--- WORK ITEM ---
Using the records below, give the number of lines where the word "protein" appears, with no further output.

Collected data:
★ ★ ★ ★ ★

One subsystem of EMBL GEMs Lactobacillus helveticus CAUH18, a genome-scale metabolic model of Lactobacillus helveticus CAUH18: 14 reactions and 9 genes.
The model file names no subsystems; reactions are grouped by the subsystem or pathway that their identifiers have in BiGG, VMH, KEGG or MetaCyc.

1. Acetyl-CoA C-acyltransferase (decanoyl-CoA) (r), EC 2.3.1.9
   3-Oxododecanoyl-CoA + CoA → Acetyl-CoA + Decanoyl-CoA (n-C10:0CoA)  (cytosol)
   Genes: WP_023190741.1

2. Acetyl-CoA C-acetyltransferase, EC 2.3.1.9
   2 Acetyl-CoA ⇌ Acetoacetyl-CoA + CoA  (cytosol)
   Genes: WP_023190741.1

3. Acetyl-CoA C-acyltransferase (butanoyl-CoA) (r), EC 2.3.1.9
   Acetyl-CoA + Butanoyl-CoA ⇌ 3-Oxohexanoyl-CoA + CoA  (cytosol)
   Genes: WP_023190741.1

4. Acetyl-CoA C-acyltransferase (hexanoyl-CoA) (r), EC 2.3.1.9
   Acetyl-CoA + Hexanoyl-CoA (n-C6:0CoA) ⇌ 3-Oxooctanoyl-CoA + CoA  (cytosol)
   Genes: WP_023190741.1

5. Acetyl-CoA C-acyltransferase (octanoyl-CoA) (r), EC 2.3.1.9
   Acetyl-CoA + Octanoyl-CoA (n-C8:0CoA) ⇌ 3-Oxodecanoyl-CoA + CoA  (cytosol)
   Genes: WP_023190741.1

6. Acetyl-CoA C-acyltransferase (dodecanoyl-CoA) (r), EC 2.3.1.9
   Acetyl-CoA + Dodecanoyl-CoA (n-C12:0CoA) ⇌ 3-Oxotetradecanoyl-CoA + CoA  (cytosol)
   Genes: WP_023190741.1

7. Acetyl-CoA C-acyltransferase (tetradecanoyl-CoA) (r), EC 2.3.1.9
   Acetyl-CoA + Tetradecanoyl-CoA (n-C14:0CoA) ⇌ 3-Oxohexadecanoyl-CoA + CoA  (cytosol)
   Genes: WP_023190741.1

8. Acetyl-CoA acyltransferase (hexadecanoyl-CoA), (r)
   3-Oxooctadecanoyl-CoA + CoA ⇌ Acetyl-CoA + Palmitoyl-CoA (n-C16:0CoA)  (cytosol)
   Genes: WP_023190741.1

9. Acetyl-CoA carboxylase, EC 6.4.1.2
   Acetyl-CoA + ATP + Bicarbonate → ADP + H+ + Malonyl-CoA + Phosphate  (cytosol)
   Genes: accB [WP_013855208_1] and WP_013855212.1 and AADV52_RS07555 [WP_014564296_1] and accC [WP_014919523_1]

10. Malonyl-CoA-ACP transacylase, EC 2.3.1.86
   Acyl carrier protein + Malonyl-CoA ⇌ CoA + Malonyl-[acyl-carrier protein]  (cytosol)
   Genes: WP_014563396.1 and AADV52_RS07585 [WP_014919525_1]

11. Beta-ketoacyl-ACP synthase, EC 2.3.1.86
   Acetyl-ACP + H+ + Malonyl-[acyl-carrier protein] → Acyl carrier protein + Acetoacetyl-ACP + CO2  (cytosol)
   Genes: WP_014564299.1 or WP_054607628.1

12. Acetyl-CoA ACP transacylase, EC 2.3.1.86
   Acyl carrier protein + Acetyl-CoA ⇌ Acetyl-ACP + CoA  (cytosol)
   Genes: WP_014564299.1 or WP_054607628.1 or (WP_014563396.1 and WP_054607628.1)

13. Beta-ketoacyl-ACP synthase (2), EC 2.3.1.180
   Acetyl-CoA + H+ + Malonyl-[acyl-carrier protein] → Acetoacetyl-ACP + CO2 + CoA  (cytosol)
   Genes: WP_014564299.1 or WP_054607628.1

14. Malonyl-ACP decarboxylase, EC 4.1.1.87
   H+ + Malonyl-[acyl-carrier protein] → Acetyl-ACP + CO2  (cytosol)
   Genes: WP_014564299.1 or WP_054607628.1

Subsystem: Membrane Lipid Metabolism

★ ★ ★ ★ ★

--- RESULT ---
5